Today we're posting a chart of the S&P 500 ETF, SPY
*. Chart is from
Tradingview.com and you can double-click on this to make it larger if you'd like. Folks, you're looking at a chart that's gone parabolic in the past week. The better than 3% move we've seen does not occur all that often. Short sellers of the S&P 500 have been ripped to shreds. As always we need to look at the tea leaves and frankly right now they're a bit murkier than normal.
On one hand a move like this sometimes comes towards the end of an advance and could be representative of too much enthusiasm by investors. In that interpretation we are moving towards a climatic change in market direction. Under that thinking then we would look for a reversal in the index sooner rather than later. The fundamentalists would point out that stocks are now expensive after such a move higher and don't support prices at these levels.
A different interpretation would say that the market is discounting a better business environment in the coming Trump Administration and the coming changes will impact corporate earnings to the positive going forward. They would argue that stocks might even be cheap if earnings improve as much as the optimists think we could see. To that point I'd note the sort of parabolic move we've seen since the election is the sort of thing often associated with market bottoms. The problem with that interpretation is that at market bottoms sentiment is usually negative and right now it's pretty good.
I think there's good arguments for both views but markets may be caught up more in seasonal directions than anything else. There are 15 trading days left in 2016, including today. Investors with profits are probably looking to hold onto those gains now and will wait to sell into the new year. Hopes of a more favorable tax treatment in a coming Trump Administration and at the very least desiring to avoid having to pay those taxes for another year should dampen sellers. Also it is easy to see how money managers might want to keep pouring it on now. Many are behind the performance eight ball and will be looking to catch up as much as possible. Remember, the only print Wall Street cares about is the one that shows up at 4:00 PM EST on the last trading day of the year. That's the number that follows them for the rest of their careers and the number on which they get paid.

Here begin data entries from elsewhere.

[Ornithine-ammonia cycle (module M00978, complete in this genome)]
Step 1: Ammonia <=> L-Glutamine. ATP + L-Glutamate + Ammonia <=> ADP + Orthophosphate + L-Glutamine (R00253, EC 6.3.1.2). Catalysed by glutamine synthetase: HEK616_12520, HEK616_12830, glnA (HEK616_12950), HEK616_19500, HEK616_45120.
Step 2: L-Glutamine <=> Carbamoyl phosphate. 2 ATP + L-Glutamine + HCO3- + H2O <=> 2 ADP + Orthophosphate + L-Glutamate + Carbamoyl phosphate (R00575, EC 6.3.5.5). Catalysed by carbamoyl-phosphate synthase large subunit: carB (HEK616_20790); carbamoyl-phosphate synthase small subunit: carA (HEK616_20780).
Step 3: Carbamoyl phosphate <=> L-Citrulline. Carbamoyl phosphate + L-Ornithine <=> Orthophosphate + L-Citrulline (R01398, EC 2.1.3.3). Catalysed by ornithine carbamoyltransferase: argF (HEK616_51040).
Step 4: L-Citrulline <=> N-(L-Arginino)succinate. ATP + L-Citrulline + L-Aspartate <=> AMP + Diphosphate + N-(L-Arginino)succinate (R01954, EC 6.3.4.5). Catalysed by argininosuccinate synthase: argG_1 (HEK616_19900), argG_2 (HEK616_77060).
Step 5: N-(L-Arginino)succinate <=> L-Arginine. N-(L-Arginino)succinate <=> Fumarate + L-Arginine (R01086, EC 4.3.2.1). Catalysed by argininosuccinate lyase: argH (HEK616_19910).
Step 6: L-Arginine <=> CO2 + Ammonia. L-Arginine + 2 H2O <=> L-Ornithine + CO2 + 2 Ammonia (R13308, EC 3.5.3.27). Catalysed by arginine dihydrolase: HEK616_67620.

[Ornithine biosynthesis, glutamate => ornithine (module M00028, complete in this genome)]
Step 1: L-Glutamate <=> N-Acetyl-L-glutamate. Acetyl-CoA + L-Glutamate <=> CoA + N-Acetyl-L-glutamate (R00259, EC 2.3.1.1). Catalysed by amino-acid N-acetyltransferase: HEK616_65610; glutamate N-acetyltransferase / amino-acid N-acetyltransferase: argJ_1 (HEK616_19840), argJ_2 (HEK616_49010); N-acetylglutamate synthase: HEK616_59290.
Step 2: N-Acetyl-L-glutamate <=> N-Acetyl-L-glutamate 5-phosphate. ATP + N-Acetyl-L-glutamate <=> ADP + N-Acetyl-L-glutamate 5-phosphate (R02649, EC 2.7.2.8). Catalysed by acetylglutamate kinase: argB (HEK616_19850).
Step 3: N-Acetyl-L-glutamate 5-phosphate <=> N-Acetyl-L-glutamate 5-semialdehyde. N-Acetyl-L-glutamate 5-semialdehyde + Orthophosphate + NADP+ <=> N-Acetyl-L-glutamate 5-phosphate + NADPH + H+ (R03443, EC 1.2.1.38). Catalysed by N-acetyl-gamma-glutamyl-phosphate reductase: argC (HEK616_19830).
Step 4: N-Acetyl-L-glutamate 5-semialdehyde <=> N-Acetylornithine. N-Acetylornithine + 2-Oxoglutarate <=> N-Acetyl-L-glutamate 5-semialdehyde + L-Glutamate (R02283, EC 2.6.1.11). Catalysed by acetylornithine/N-succinyldiaminopimelate aminotransferase: argD.
Step 5: N-Acetylornithine <=> L-Ornithine. N-Acetylornithine + L-Glutamate <=> L-Ornithine + N-Acetyl-L-glutamate (R02282, EC 2.3.1.35). Catalysed by glutamate N-acetyltransferase / amino-acid N-acetyltransferase: argJ_1, argJ_2.

[Guanine ribonucleotide biosynthesis, IMP => GDP,GTP (module M00050, complete in this genome)]
Step 1: IMP <=> Xanthosine 5'-phosphate. IMP + NAD+ + H2O <=> Xanthosine 5'-phosphate + NADH + H+ (R01130, EC 1.1.1.205). Catalysed by IMP dehydrogenase: HEK616_34250, guaB (HEK616_74660), HEK616_74670.
Step 2: Xanthosine 5'-phosphate <=> GMP. ATP + Xanthosine 5'-phosphate + Ammonia <=> AMP + Diphosphate + GMP (R01230, EC 6.3.5.2). Catalysed by GMP synthase (glutamine-hydrolysing): guaA (HEK616_62590). Alternatively: ATP + Xanthosine 5'-phosphate + L-Glutamine + H2O <=> AMP + Diphosphate + GMP + L-Glutamate (R01231, EC 6.3.5.2). Catalysed by GMP synthase (glutamine-hydrolysing): guaA.
Step 3: GMP <=> GDP. ATP + GMP <=> ADP + GDP (R00332, EC 2.7.4.8). Catalysed by guanylate kinase: gmk (HEK616_20830).
Step 4: GDP <=> GTP. ATP + GDP <=> ADP + GTP (R00330, EC 2.7.4.6). Catalysed by nucleoside-diphosphate kinase: HEK616_06990, ndk.

[Pyrimidine ribonucleotide biosynthesis, UMP => UDP/UTP,CDP/CTP (module M00052, complete in this genome)]
Step 1: UMP <=> UDP. ATP + UMP <=> ADP + UDP (R00158, EC 2.7.4.22). Catalysed by uridylate kinase: pyrH (HEK616_54130).
Step 2: UDP <=> UTP. ATP + UDP <=> ADP + UTP (R00156, EC 2.7.4.6). Catalysed by nucleoside-diphosphate kinase: HEK616_06990, ndk.
Step 3: UTP <=> CTP. ATP + UTP + Ammonia <=> ADP + Orthophosphate + CTP (R00571, EC 6.3.4.2). Catalysed by CTP synthase: pyrG (HEK616_17250). Alternatively: ATP + UTP + L-Glutamine + H2O <=> ADP + Orthophosphate + CTP + L-Glutamate (R00573, EC 6.3.4.2). Catalysed by CTP synthase: pyrG.
Step 4: CTP <=> CDP. ATP + CDP <=> ADP + CTP (R00570, EC 2.7.4.6). Catalysed by nucleoside-diphosphate kinase: HEK616_06990, ndk.

[Ectoine biosynthesis, aspartate => ectoine (module M00033, complete in this genome)]
Step 1: L-Aspartate <=> 4-Phospho-L-aspartate. Reaction R00480 (HEK616_67340), as in step 1 of module M00016.
Step 2: 4-Phospho-L-aspartate <=> L-Aspartate 4-semialdehyde. Reaction R02291 (asd_1, asd_2), as in step 2 of module M00016.
Step 3: L-Aspartate 4-semialdehyde <=> L-2,4-Diaminobutanoate. L-Glutamate + L-Aspartate 4-semialdehyde <=> 2-Oxoglutarate + L-2,4-Diaminobutanoate (R06977, EC 2.6.1.76). Catalysed by diaminobutyrate-2-oxoglutarate transaminase: ectB (HEK616_16120), pvdH (HEK616_52750).
Step 4: L-2,4-Diaminobutanoate <=> N(gamma)-Acetyldiaminobutyrate. L-2,4-Diaminobutanoate + Acetyl-CoA <=> N(gamma)-Acetyldiaminobutyrate + CoA (R06978, EC 2.3.1.178). Catalysed by L-2,4-diaminobutyric acid acetyltransferase: ectA (HEK616_16130).
Step 5: N(gamma)-Acetyldiaminobutyrate <=> Ectoine. N(gamma)-Acetyldiaminobutyrate <=> H2O + Ectoine (R06979, EC 4.2.1.108). Catalysed by L-ectoine synthase: ectC (HEK616_16110).

[Coenzyme A biosynthesis, pantothenate => CoA (module M00120, complete in this genome)]
Step 1: Pantothenate <=> D-4'-Phosphopantothenate. ATP + Pantothenate <=> ADP + D-4'-Phosphopantothenate (R03018, EC 2.7.1.33). Catalysed by type I pantothenate kinase: coaA (HEK616_74360); type III pantothenate kinase: coaX (HEK616_65650).
Step 2: D-4'-Phosphopantothenate <=> (R)-4'-Phosphopantothenoyl-L-cysteine. CTP + D-4'-Phosphopantothenate + L-Cysteine <=> CMP + Diphosphate + (R)-4'-Phosphopantothenoyl-L-cysteine (R04231, EC 6.3.2.5). Catalysed by phosphopantothenoylcysteine decarboxylase / phosphopantothenate---cysteine ligase: HEK616_20850.
Step 3: (R)-4'-Phosphopantothenoyl-L-cysteine <=> Pantetheine 4'-phosphate. (R)-4'-Phosphopantothenoyl-L-cysteine <=> Pantetheine 4'-phosphate + CO2 (R03269, EC 4.1.1.36). Catalysed by phosphopantothenoylcysteine decarboxylase / phosphopantothenate---cysteine ligase: HEK616_20850.
Step 4: Pantetheine 4'-phosphate <=> Dephospho-CoA. ATP + Pantetheine 4'-phosphate <=> Diphosphate + Dephospho-CoA (R03035, EC 2.7.7.3). Catalysed by pantetheine-phosphate adenylyltransferase: coaD (HEK616_54640).
Step 5: Dephospho-CoA <=> CoA. ATP + Dephospho-CoA <=> ADP + CoA (R00130, EC 2.7.1.24). Catalysed by dephospho-CoA kinase: coaE (HEK616_15210).

[Biotin biosynthesis, pimeloyl-ACP/CoA => biotin (module M00123, complete in this genome)]
Step 1: Pimeloyl-[acyl-carrier protein] <=> 8-Amino-7-oxononanoate. Pimeloyl-[acyl-carrier protein] + L-Alanine <=> 8-Amino-7-oxononanoate + Acyl-carrier protein + CO2 (R10124, EC 2.3.1.47). Catalysed by 8-amino-7-oxononanoate synthase: HEK616_39870.
Step 2: New starting compound: Pimeloyl-CoA <=> 8-Amino-7-oxononanoate. Pimeloyl-CoA + L-Alanine <=> 8-Amino-7-oxononanoate + CoA + CO2 (R03210, EC 2.3.1.47). Catalysed by 8-amino-7-oxononanoate synthase: HEK616_39870.
Step 3: 8-Amino-7-oxononanoate <=> 7,8-Diaminononanoate. S-Adenosyl-L-methionine + 8-Amino-7-oxononanoate <=> S-Adenosyl-4-methylthio-2-oxobutanoate + 7,8-Diaminononanoate (R03231, EC 2.6.1.62). Catalysed by adenosylmethionine---8-amino-7-oxononanoate aminotransferase: bioA (HEK616_39890).
Step 4: 7,8-Diaminononanoate <=> Dethiobiotin. ATP + 7,8-Diaminononanoate + CO2 <=> ADP + Orthophosphate + Dethiobiotin (R03182, EC 6.3.3.3). Catalysed by dethiobiotin synthetase: bioD (HEK616_39900).
Step 5: Dethiobiotin <=> Biotin. Dethiobiotin + Sulfur donor + 2 S-Adenosyl-L-methionine + 2 e- + 2 H+ <=> Biotin + 2 L-Methionine + 2 5'-Deoxyadenosine (R01078, EC 2.8.1.6). Catalysed by biotin synthase: bioB (HEK616_39880).

[Assimilatory sulfate reduction, sulfate => H2S (module M00176, complete in this genome)]
Step 1: Sulfate <=> Adenylyl sulfate. ATP + Sulfate <=> Diphosphate + Adenylyl sulfate (R00529, EC 2.7.7.4). Catalysed by sulfate adenylyltransferase subunit 1: HEK616_49930; sulfate adenylyltransferase subunit 2: HEK616_49920.
Step 2: Adenylyl sulfate <=> 3'-Phosphoadenylyl sulfate. ATP + Adenylyl sulfate <=> ADP + 3'-Phosphoadenylyl sulfate (R00509, EC 2.7.1.25). Catalysed by adenylylsulfate kinase: cysC (HEK616_49910).
Step 3: 3'-Phosphoadenylyl sulfate <=> Sulfite. Thioredoxin + 3'-Phosphoadenylyl sulfate <=> Thioredoxin disulfide + Sulfite + Adenosine 3',5'-bisphosphate (R02021, EC 1.8.4.8). Catalysed by phosphoadenosine phosphosulfate reductase: cysH (HEK616_49900).
Step 4: Sulfite <=> Hydrogen sulfide. Hydrogen sulfide + 3 NADP+ + 3 H2O <=> Sulfite + 3 NADPH + 3 H+ (R00858, EC 1.8.1.2). Catalysed by sulfite reductase (NADPH) flavoprotein alpha-component: HEK616_23070. Alternatively: Hydrogen sulfide + 6 Oxidized ferredoxin + 3 H2O <=> Sulfite + 6 Reduced ferredoxin + 6 H+ (R00859, EC 1.8.7.1). Catalysed by sulfite reductase (ferredoxin): HEK616_49880.

[GABA (gamma-Aminobutyrate) shunt (module M00027, complete in this genome)]
Step 1: L-Glutamate <=> 4-Aminobutanoate. L-Glutamate <=> 4-Aminobutanoate + CO2 (R00261, EC 4.1.1.15). Catalysed by glutamate decarboxylase: HEK616_66120.
Step 2: 4-Aminobutanoate <=> Succinate semialdehyde. 4-Aminobutanoate + 2-Oxoglutarate <=> Succinate semialdehyde + L-Glutamate (R01648, EC 2.6.1.19). Catalysed by 4-aminobutyrate aminotransferase: HEK616_47890; 4-aminobutyrate aminotransferase / (S)-3-amino-2-methylpropionate transaminase / 5-aminovalerate transaminase: HEK616_53780.
Step 3: Succinate semialdehyde <=> Succinate. Succinate semialdehyde + NAD+ + H2O <=> Succinate + NADH + H+ (R00713, EC 1.2.1.16). Catalysed by succinate-semialdehyde dehydrogenase / glutarate-semialdehyde dehydrogenase: gabD1 (HEK616_45030), gabD2 (HEK616_62640). Alternatively: Succinate semialdehyde + NADP+ + H2O <=> Succinate + NADPH + H+ (R00714, EC 1.2.1.16, 1.2.1.79). Catalysed by succinate-semialdehyde dehydrogenase / glutarate-semialdehyde dehydrogenase: gabD1, gabD2.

Based on that probability suggests a market that should hold together into 2017 right now. I'm not saying we won't see any profit taking. A move higher like this should flush out some folks wanting to lock in these gains. But you need more sellers than buyers for stocks to have a much more sustained decline and right now there is a higher probability that they have gone hiding. If that's the case then look for a more consolidating sort of sell off. That would be shallow and not for more than a few days. In that scenario stocks stabilize and even potentially move higher into the new year. Then the debate will be whether or not we've stolen some of next year's advance into the end of 2016.
*Long ETFs related to SPY in client and personal accounts although positions can change at any time without notice or dissemination on any other form of electronic media.